Originally Posted by
Dragonsblonde74
Background for me is that this is my 5th break in my life
Welcome to NMP,
Have you considered staying on an antidepressants permanently given your history? Not only would you not have to go through this again, but there is evidence antidepressants become progressively less effective every time they are stopped and restarted, often requiring higher doses to achieve the previous level of control. They may also produce more severe, and/or different, initial side-effects. Two studies, Amsterdam JD, 2016 and Amsterdam, 2009 found the likelihood of antidepressants working after each restart drops by between 19-25% (see also: Amsterdam JD, 2009; Leykin Y, 2007). This applies whether returning to a previously taken antidepressant or a different one.
The night was awful, full on waves of panic and anxiety before bed and when i got in. My husband basically had to hold me until about 2am when I fell asleep and then I was awake at 5.

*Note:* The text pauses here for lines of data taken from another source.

Genes (122): CRIP1 STAG1 BACH2 LUZP1 FYN NR4A2 TBL1X SPIDR LGALS1 MRTFA HLA-DPB1 ABCB1 SBDS EPHA4 PRKCH TNFAIP8 B2M HPCAL1 PMEPA1 SIPA1L1 YBX3 ARHGAP26 CLASP1 NFKBIA GZMH CAMK1D AOAH DUSP2 ZFAND3 MBNL1 ZEB1 ABTB3 TTC39C TC2N CNOT6L CBLB ABLIM1 ZFP36 PLCB1 AQP3 TRAF3 RPS26 RAB11A GNG2 MKLN1 CDK17 RORA BTBD9 XCL2 IER2 CD44 NKG7 COP1 PBX4 PITPNC1 ZBTB16 PRKX DDI2 PHACTR2 PARP8 CEBPD CMC1 GNLY TBL1XR1 CCL4 CMIP P2RY8 STAT4 RASA3 MPZL3 MT-ND5 TMEM131L FAM107B AUTS2 CXCL8 SERF2 BICDL1 MED13L VPS37B MAPRE2 KDM6A PELI2 CCL5 CELF2 FOXN3 RPS4Y1 NFAT5 PDE3B SORL1 GADD45G ATP2B1 FBXO11 CDC14A JUNB GZMK SNX9 C9orf78 RGS1 FAM43A CDC42SE2 NFATC2 CTSW MACO1 DUSP16 ATP8A1 FTH1 BTG2 MARCHF3 TMSB10 SYTL2 DENND4A IFNG CD74 PTPRJ SIK3 CHST11 GZMM KLRB1 ITCH AMBRA1 ZSWIM6 NIBAN1
Column: 41467_2025_60276_MOESM23_ESM.xlsx-Sheet1-Unnamed_32

Genes (579): ELMO1 IRAG2 SS18 TCF12 ELL2 FAM117B IRS2 CD247 PLCL2 UBAP1 EXT2 SELENOK CERK POLR2A DYRK1A EHMT1 UIMC1 SIPA1L1 VPS13A EIF4EBP1 UBR5 WDR86 USP24 ERC1 SLC35D1 LIMD2 VCP DCTN4 MSL2 XPO4 CD6 PAN3 RUNX3 TTC7A PDE4D SPPL2A SKIL BCAS3 DOCK10 GCHFR FAR1 THRAP3 FBXO42 FER PPP1R12A HIPK2 ASH1L IDS ZFR SCFD1 GSE1 DNAJB1 NUP214 HTT BPGM HUWE1 ZNF827 SUCLG2 CYP51A1 MT-CO3 ZBTB35 RAPGEF2 GP6 MYO5A UPP1 GNB1 TPST1 PPP1R14B BABAM2 TRAPPC9 TRPM7 NFATC1 MSI2 IL27RA RBM33 WDR26 ATP9B HLA-E UBE2E3 CDKAL1 BIRC2 TXNIP RPS11 PPP1CB GNA13 TMSB4X ITSN2 CREB1 NCALD AGTPBP1 CAMKMT CCNY CCL5 CALM1 SAP130 UBAC2 SMAP2 SMCHD1 ADAM17 WDR3 SSBP2 PDCD4 HBS1L RFX3 DYM GSK3B CRY1 TAF4B FBXW7 AKT3 RICTOR REV3L PRRC2B ACO2 STK10 RPRD1B ARID4B SNX1 SCAF8 C2orf81 ZNF644 EZH2 YTHDF3 RIN3 NPEPPS KDM4B USP6NL UBP1 NUP153 PSMA7 ITPKB S100A11 BTRC PXK KDM6A FBXO28 RELL1 UST PDE3B LEF1 PELI1 RIC1 XPR1 EIF2AK3 GGA2 NCOR2 ANKRD28 PPP2R2A PTPN2 USP12 KLHL2 SLMAP ATAD2B UBR4 PIK3C2A UBR1 LSM14A FTH1 CDR2 MT-ND4 RPL36A MYL12B LDHA ANKRD17 MAGED1 RNF38 RAD51B WHAMM YAF2 ARK2N LMBRD1 FBXO11 RAB10 PLCL1 TMEM87A MTMR2 B4GALT1 SLA FOXN3 MON2 ATG2A VIM CAMK1D CERS6 INPP5D SLC38A1 XCL1 CTBP2 CTNNB1 PICALM TAF13 LPP SENP2 IP6K2 TEX14 GOLPH3 PCBD2 ZFAND6 SHLD1 FUBP1 GMDS PPP1R16B G3BP2 LMBR1 MT-CYB TGFB1 MARCHF6 FCHSD2 GNAS PAK1 MAPRE2 CXCR4 RPL11 PFN1 MAP4K3 GZMH SIK3 FOXO1 TENT2 GPHN DENND4C NIPBL RHOH MEX3C NCOA1 HLA-A UBE2H PTMA STAT5B CREBBP OGT RAB2A EP300 SLC16A3 BRWD1 APOBEC3G PPP2R2D ZNF14 ADD3 SOD1 BTBD9 GPBP1 ADK LAPTM5 SRP14 TP53BP1 BBX ZNF331 ZNF611 CDYL DOCK2 MICU2 TOX DENND4A GABPB1 SENP5 NPTN NAMPT KMT2C CYRIB SELENOM SREBF2 RAB7A HMGB1 CEP85L PDXDC1 GAS7 SUCO FAM168A NT5C2 RAB1A USP33 MAN2A1 PPP2R5E KANSL1 FKBP11 STT3B STK38 PUM2 TSG101 PACSIN2 UTRN ITFG1 CHD6 EFR3A TXNDC11 MT-CO2 OSBPL9 ADGRE5 SPTBN1 ATP2B1 MT-ND1 AFF3 RPS26 UBE2E1 MT-ND2 KDM2B CARD11 PIAS1 JUN IMMP2L SLC25A36 ZNF407 RANBP2 UBE2G1 ARHGAP26 MOB3A SMAD7 FAM222B FAAH2 CPSF6 GPCPD1 ARL15 BLTP3B INPP5A TNKS CNOT2 ACAP2 ST3GAL5 SOS1 PHLPP1 GBF1 BICRAL PUM1 TBC1D15 ARID2 WDR20 EEIG1 IKZF2 MEF2A RPLP1 CBLB ARFGEF1 MAD1L1 CEMIP2 NAP1L4 KAT6B NFKB1 PTPRE SMYD3 ELMO2 SLC7A5 YES1 SURF4 RPL36AL RGS1 HLA-C STAM ATP6V1H BACH2 MED13L PRMT9 NFKBIB CLASP2 REL ZBTB1 CDC73 PNPLA8 RPS20 RYK HELZ MCTP2 UNK PPP6R3 STAG1 CIB1 KLF12 TBC1D23 FXYD5 ATG16L1 AMBRA1 TBL1X STX5 RCOR1 ST6GAL1 H1-10 EPC1 SMARCC1 VPS26A CCDC50 PARP8 ELF1 AFF1 ANKHD1 SEC24B PRKCH GUK1 MBNL1 CUL3 SUMO1 FAF1 ZNRF2 ERCC1 HIVEP1 PDE4A GABARAPL1 ZNF461 DPYD SPPL3 TBC1D5 JARID2 BCL9L ARIH1 ZMYM2 BRAF CYTH1 MME SCML4 CELF2 ESYT2 TRA2A CDC42SE2 EZR PEX14 ZBTB20 EML4 VTI1A TRERF1 GPATCH8 FOXJ3 ZFPM1 VPS13D HAUS3 HIVEP3 CHD4 SPCS1 FBXL17 TCF7 MAX KDM4C CCDC88C KLRC3 SLC9A9 MALT1 RELB MED27 AOAH ITPRIP CDC14A AP3B1 PPP2CA TUBA4A FOXK1 ZEB1 PPP3R1 EPS15 ATP8A1 SOX4 QKI PDE8A ACTN1 SLC9A8 PSPC1 SLC71A2 MXD4 ZDHHC20 ABHD17B SORBS1 ITCH OPA1 HLCS TMEM63B WAC CHD1 VPS37B DIAPH1 REPS1 TMA7 SCLT1 LYN CD83 CAST CXCL8 MT-ND5 BTAF1 B2M UQCRC2 RABGEF1 RAP1A GNAQ DIP2B LUC7L2 LRBA ARB2A MCF2L2 STIM1 DUSP4 GRK5 ATXN2L LRPPRC KLRC2 VPS13B CDK17 AHCTF1 RPLP0 COP1 TSC22D3 ZC3H18 SCAPER MAP3K1 ACBD6 AFF4 TRAF3 BIRC6 POU2F1 PMEPA1 MKLN1 PPM1B OCIAD2 MRTFA CTDP1 TRIO RRAS2 PHF20 CALM2 ELP1 LITAF RBM39 ZNF83 ZFAND3 FLNB RAB8B REEP5 INO80D SLC10A7 LCOR PITPNC1 COG5 TANK TNRC6B ABI1 RPTOR RIOK1 CHST11 SLC71A1 RABAC1 USP36 CPEB4 ARHGAP15 ABCC1 YIPF5 VAV3 BTBD1 KLF7 ZC3HAV1 NSMCE2 TET3 PIK3R5 NFAT5 LEPROTL1 MT-ATP6 ATP11B EXOC6B HOOK2 RAB11A UBE2E2 RPL13A UTY WDR48 TRAK1 NRIP1 TMEM131L CHKA RTN4 EXOC4 HERC1 RBMS2 ZDBF2 RABGAP1L MAP2K4 CORO7 KDM2A PELI2 SKAP1 PPP2R5A SQSTM1 ISCU SRPK2 NIN
Column: 41467_2025_60276_MOESM23_ESM.xlsx-Sheet1-Unnamed_38

Genes (578): HOOK2 PHF20 PPP1R16B SCAF8 CYRIB SLC25A26 MPZL3 MKLN1 KLHL5 DNAJC1 CERT1 AGTPBP1 FAM107B ATXN1 CDK17 SEC24B DLG1 DPYD TYW1 BICDL1 RNF169 KDM4C SH3KBP1 SH3BGRL3 HS2ST1 FBXW11 APPBP2 IKZF2 BTRC HLA-A GRK5 HLA-DRB1 STAG1 PHF21A USP47 CSGALNACT1 MAD1L1 IFRD1 PPP3R1 BIRC6 CLASP2 GATAD2B MT-CO1 MICU2 MCL1 TGFBR2 PACSIN2 TTC17 ZNF827 CHST11 PKN2 RNF111 DENND4A MT-ATP6 RABGAP1L TRIP12 XRN1 PARP8 RAP1GDS1 ERBIN UBE3A FCHSD2 CUX1 JUN ZDHHC20 RBL2 MT-ND4 FBXO34 MT-CYB MLLT3 ZER1 SKAP1 ODC1 ARID1B FNDC3B MAPRE2 TCF12 SMARCC1 TNIK BTBD9 RNF38 FAF1 PLCL1 FBXO11 MAX GLG1 ARID2 RIPOR2 ZHX2 NFAT5 MT-ND4L CXCL8 MSI2 PHC3 TLK1 ID2 TENT2 ARHGEF7 LRBA GZMM PCNX1 FOXK2 GPHN HPCAL1 ZCCHC7 CBLB ZNF721 BCL2 DUSP4 TMEM131L KDM4B GIGYF2 RYBP SOX4 RSBN1L CALM1 PRKCA PPM1B VOPP1 SRRT CDC27 TNRC6A STT3B ZNF148 LMBR1 RIF1 CCM2 EXOC6B UBAC2 ARFGEF1 PNRC1 VIM EPHA4 PTBP2 IQGAP2 ZFAND6 ANKRD17 MRTFA ATG2A MBNL1 HIVEP1 SMYD3 RFX3 RIC1 NRF1 CLK1 FOXN3 CRY1 TOX RNGTT ZEB1 MNAT1 LRIG1 CDR2 ENC1 MPP7 AMD1 FER PLCG2 DDX3X SMAP2 RAPGEF6 EPS15 KMT2C RPS26 ARL15 UBE2H UBE2G1 ZBTB20 BLTP1 DUSP2 STAT5B NT5C2 TEX14 CELF2 LDLRAD4 XPR1 PHTF2 PUM2 SPPL3 RCOR1 PITPNC1 SOS2 ASCC3 MAPK14 PAG1 PACS1 ATP9B CCNL1 FOSB AKT3 PRKCE ERP44 RAB1A ERC1 TMEM41B RB1 TFDP2 SUCLG2 FAAH2 KLF12 ZFAND5 GPRIN3 DYNC1H1 DOCK2 B2M TRPM7 DENND6A MAML2 SYNE1 EHMT1 FMNL1 RRAS2 UBAP1 MLLT10 NFATC2IP ACAP2 SAMSN1 CHIC2 NR4A2 CROCC DOCK8 CDC42SE2 CYTH1 MALT1 ABTB3 ARFGEF2 RICTOR CCL5 HNRNPH1 PBX4 TSPAN5 PCGF5 CARD11 TRAPPC9 HIVEP2 IL7R ABLIM1 RHOH CDC14A PTPRA PPP1CB RAPGEF2 PDE8A CCDC91 XPO4 MARCHF6 SESN1 TRPS1 FBXL17 LMBRD1 CD8A CUL3 RABGAP1 USP3 RAB7A UBE2K LUC7L2 UBR5 ACBD6 OSBPL8 SNX14 DUSP16 TRAF3 ANK3 MTMR1 FNBP1 SRSF2 PIM3 TANK HERC1 ITCH YES1 RANBP9 STIM1 SNX9 KIF2A NFKBIA RASSF3 LEF1 CD247 KCMF1 WIPF1 MT-ND5 RGS1 PPP2R2A TNKS FYN RFFL EXOC4 CLEC16A SRSF7 STK39 TAB2 TMSB10 SOS1 WWP2 ARHGAP15 NKTR PRKCH VAV3 TLE5 CD74 YAF2 PIAS1 LRRC8C PTPRJ CBFA2T2 MON2 ATF4 RAB11A CCNY ARHGAP26 IRS2 DNM2 CDKAL1 ZFP36 RFX7 PUM1 HLA-C MT-CO2 ARB2A ACTB RC3H1 NCOA2 MME MAP3K1 RPS6KA3 HLA-DPA1 ANKRD28 LPIN2 COG5 CST7 SLC23A2 RELB KANSL1 PPP6R2 BTBD10 RAB3GAP1 ESYT2 ARL6IP4 SIK3 ETV6 TBL1XR1 DOCK10 CDYL AOAH MT-ND3 NEDD9 HSP90AA1 HSPA5 MAPK8 CMTM8 PPP3CA ITFG1 RALA RFTN1 VPS13B USP37 NKG7 RNF216 CALR ZFPM1 SCFD1 PXK MCM9 RAP1B MED27 IER2 MED13L SMURF1 WDR20 SLC4A7 FLNA INPP5A GOLPH3 GSK3B YBX3 SSH2 ATP8A1 NIBAN1 IP6K1 CMIP CNOT4 RAB10 USP34 NRIP1 RAP1A PDE3B PLK3 FRYL ZNRF2 AP3B1 SRSF5 EPC2 AMBRA1 NEU1 R3HCC1L PBRM1 HSPH1 QKI CAST PAFAH1B1 NR3C1 FBXL20 SRPK2 RASA3 CSRNP1 ERCC1 PIBF1 XRCC5 RTTN CAMK2D PDE7A HSP90AB1 DDX24 PSPC1 OSBPL9 PIK3R5 GBP5 SSBP2 FOXJ3 JMJD6 HLA-DRB5 BBX WDR74 TNFAIP8 POU2F1 EPB41 PTK2 PMAIP1 MAN2A1 CNOT6L NEK1 ATAD2B PTMA SMAD7 BACH2 GNAQ NR2C2 BICRAL GNB1 IFNG JUNB LDHA RPTOR DDX21 BRD2 WDR7 TNRC6C HIVEP3 FAM222B ITK MGAT5 FOXO1 COP1 PRKCB SLC38A1 CASK GNG2 ENSA RASA2 ZSWIM6 HLA-F NCOA3 EIF4G2 GAB2 EIF4A1 NCOA1 RYK DENND4C MAP3K2 PPP6R3 TTC7A RPRD2 GPCPD1 RIN3 GZMK FOXP1 NDFIP1 UBE2S NEK7 CEP85L ATF6 DIS3L2 TAF1 MAP2K4 RNF213 FNDC3A HLA-DPB1 CMC1 MARCHF3 RBMS1 ATP11A DYRK1A SIPA1L1 FAM117B ITPKB ZFAND3 HTT HELZ DNAJA1 NUCKS1 CREB1 ZMYM2 CTSW MAP3K4 ABCC1 ADNP COMMD1 ABCB1 HLA-E EFR3A SREBF2 BTG2 PAN3 PIK3CA INPP5D NFATC3 CLASP1 TNRC6B PLCL2 ATP11B ADK LNPEP ELMO1 IRF2BP2 BRAF MAPK1 AGPAT3 APBB1IP QTMAN MT-ND1 NSMCE2 CCND3 HMGB2 UBE2E1 TUBB4B ARIH1 DIPK1A ANKHD1 TUT4 PICALM DENND1B GOLGA8A CAMK4 FUS KDM6A COTL1 PPP2R5E FNIP1 RPS6KA5 SERTAD1 DIP2B UBE2E2 ELOVL5 RANBP2 SNX29 SNED1 UBE2D2 PELI2 SERINC5 AGO3 SERF2 GALNT2 SQSTM1 IRF1 STAG2 CDV3 CAMK1D TBL1X ARHGAP10 CAB39 HIPK2 RNF34 TUBA4A LCOR DDX3Y
Column: 41467_2025_60276_MOESM23_ESM.xlsx-Sheet1-Unnamed_44

Genes (471): ARHGAP15 XPR1 RPS6KA5 DUSP4 DOCK10 AGTPBP1 SNX9 TYW1 EHMT1 ATR FBXW11 MAP2K4 ENSA TENT2 LEF1 POU2F1 MT-ND2 FNDC3A SRSF7 PTPRA MT-CO3 FAAH2 AGPAT4 CALM1 HIVEP1 STK38 MRTFA PPP1R14B USP24 TMEM41B GZMM STAM USP25 NSMCE2 TUBA4A MAPRE2 LRBA CTSW GATAD2B SOS1 CHIC2 GNG2 FAM133B WWP2 SMAP2 APBB1IP HECTD4 RABGAP1L FAM117B PRKCB GNB1 FBXL20 CHST11 XPO4 HNRNPA2B1 IER2 JUND MAP3K1 NAP1L4 SUCLG2 CDC42SE2 KIF2A BTBD10 ATXN1 COP1 HOOK2 PLCL1 ATP6V1H LUZP1 CRIP1 DDX24 GPHN BRWD1 UBAP1 ACAP2 MARK3 PITPNC1 FOXO1 FYN FLNA CCL5 AMD1 RPS26 PARP8 DOCK8 RIC1 FAM222B CNOT4 ZFP36 RFFL MT-ND1 IRF1 SLMAP ABCC1 PPP1R12A PRKCQ JARID2 PELI1 SYTL2 RRAS2 NR2C2 QKI CNOT6L NRF1 PLCL2 PIAS1 ATP9B CLASP1 S100A4 CDK17 TMEM131L MARCHF6 CLASP2 TNRC6C RNF38 ZNF148 MON2 SRPK2 CD247 ANKRD28 PACSIN2 PRKCH CBLB RPS6KA3 HS2ST1 SPIDR WDR48 TANK STAT5B DDX3Y DYM CDC14A BTG2 HELZ GAB2 CCDC91 DENND4C MKLN1 MBNL1 ATP11A ERBIN MCL1 LYST BRD2 CDR2 ZNRF2 KLHL5 EPS15 CAPZB CREBBP CYRIB SMAD7 LMBRD1 FOXJ3 ATP11B IKZF2 BTRC DNAJC1 ABTB3 AOAH ANKRD17 NEK7 LDHA COTL1 CASK MT-ND5 TNRC6B BICRAL AP3B1 SLC9A8 LRRC8D VOPP1 QTMAN RABGEF1 RABGAP1 PDE3B FKBP11 GABARAPL1 MT-CYB PHACTR2 PBX4 RAB7A STIM1 CDV3 BACH2 ARHGEF7 CBFA2T2 CYTH1 HIVEP2 NDFIP1 CUL3 SKAP1 UBE2H SMYD3 CELF1 SIK3 OLA1 NFAT5 RAPGEF2 STT3B PICALM UBE2G1 KANSL1 WIPF1 B2M ARL15 RC3H1 IP6K1 MED13L EXOC2 GABPB1 NCOA3 PRKCE NFATC3 ANKIB1 SREBF2 HIPK2 CREB1 ARFGEF2 ZEB1 ITPKB KDM6B DENND6A MAD1L1 PLK3 DYNC1H1 SLC25A26 ADK TNF AMBRA1 RPTOR PTPRJ SIPA1L1 UBE2E1 ZFPM1 GCH1 SAFB2 MICU2 CELF2 TNPO3 ARID2 RFTN1 CMC1 VAV3 UVRAG ELOVL5 CAMK4 FBXO11 PAM FUS MAN2A1 NCOA2 RAP1GDS1 ZFAND6 PBRM1 SENP7 PHTF2 PAN3 BCAS3 GRK5 LMBR1 CAMK1D RAPGEF6 NKG7 UBR1 AFF1 ZSWIM6 VIM GRAP2 PDE7A HNRNPU R3HCC1L SGMS1 PIK3R5 KDM2B SEC24B SOX4 RB1 HIVEP3 FNIP1 MAML2 MARCHF7 ELMO1 MSI2 DDX3X CEACAM21 BBX ZFAND3 RAP1A HSP90AB1 NELL2 GALNT1 FLNB PXK PUM2 NIBAN1 PPP6R3 ARHGAP26 RAB11A TNIK SNRNP200 EIF4A1 PPP2R2A TNKS NOP56 RHOH PELI2 DPYD WWOX ANK3 SCML4 JUN MT-ND4 ARB2A FOXK2 ABCG1 IQGAP1 MAPK8 GLYR1 MT-ATP6 ASAP1 RUNX1 BTBD9 CCM2 CEP85L PPP4R3B DYRK1A TAB2 DOCK9 CARD11 TOX CLEC16A TBL1X BCL9L TGFBR2 TBC1D22A RASA2 PACS1 DOCK2 ABHD17B LPP BICDL1 MED13 GADD45B RANBP9 ATAD2B IFNG PCNX1 NPTN NFKBIA RNF213 FBXL17 PBX3 MT-ND3 TFDP2 ARIH1 GLG1 NCOA1 MT-CO2 ASH1L TCF12 PLCG2 FAM168A CSRNP1 XRN1 PPP1R16B ADD3 GBF1 SSBP2 PIP4K2A RALGAPA1 MPP7 TRAPPC9 PHF21A PPP3R1 UBR5 YES1 LPIN2 ZHX2 RNGTT ITCH S100A9 GSK3B DIPK1A CCNY EXOC6B ZDHHC20 SH3KBP1 APPL2 AKT3 ABLIM1 MTMR1 DGCR2 TRIM33 EEIG2 ARID1B PTBP2 HERC1 KDM6A EPB41 ZBTB20 ESYT2 BRAF GIGYF2 LDLRAD4 SELENOK WDR7 FOXN3 INPP5D UBE2E2 CTPS1 HLA-DPB1 FOSB CRY1 MCM9 PTEN CXCL8 RBM26 ID3 ATP8A1 PTMA CCSER2 USP3 MALT1 HPCAL1 USP47 TTC7A DENND4A CMIP ARMH3 RAB8B NBAS KLF12 DUSP2 TRAF3 FAM120B CRTC3 FAM107B PPM1B UBAC2 FAF1 STAG1 MT-ND4L ADAM10 ABCB1 RALGAPA2 GPCPD1 LRRC8C VPS13B CDKAL1 ABI1 TUT4 GNAQ RUNX2 PPP6R2 TBL1XR1 RFX3 RYK RAB28 COG5 NT5C2 MORF4L2 RAB10 CUX1 SPPL3 TMCC1 RICTOR RBL2 TRPC4AP SSH2 ITFG1
Column: 41467_2025_60276_MOESM23_ESM.xlsx-Sheet1-Unnamed_50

Please discuss this with the prescribing physician as there are ways of easing these side-effects. Small doses of the ADs mirtazapine, or trazodone should help you sleep better, as could the antihistamine *hydroxyzine (Vistaril) which is also pretty good at dampening anxiety, however, I've heard that UK GPs are reluctant to prescribe it for this purpose for some reason, but it won't hurt to ask.
*Hydroxyzine comes in two forms, hydroxyzine pamoate (Vistaril) and hydroxyzine hydrochloride (Atarax). Anecdotally, the pamoate form is claimed to be the more effective anxiolytic, but just how true this is remains a matter of debate.
My meditations don't seem to help and panic is climbing right now just 90 minutes after the tablet. I know I could easily be doing it to myself, but as you will know well it isn't easy to switch that off.
While there is almost certainly a strong psychological component, ADs, and especially the SSRIs and SNRIs, often initially significantly increase anxiety levels. Serotonin is not the 'feel good' neurotransmitter of popular belief, nor are anxiety (and depression) caused by low brain serotonin levels. Stress actually *increases serotonin in areas linked to these disorders, particularly the amygdala, hippocampus, hypothalamus and nucleus caudatus. This increase should prevent that stress from triggering anxiety and depression if the low serotonin hypothesis was correct, but it has the opposite effect.
While ADs do increase serotonin levels for the first few weeks, their longer term effect is to significantly *reduce them to well below pretreatment levels. Unfortunately, that initial serotonin spike often significantly worsens anxiety and is also responsible for some of the other common initial side-effects. For example, the gut is by far the most serotonergic organ of the body, not the brain, making and using over 90% of the body's output compared to less than 2% for the brain. Consequently, it is often more greatly affected by serotonergic ADs triggering side-effects such as nausea and diarrhoea, or, conversely, constipation at the beginning.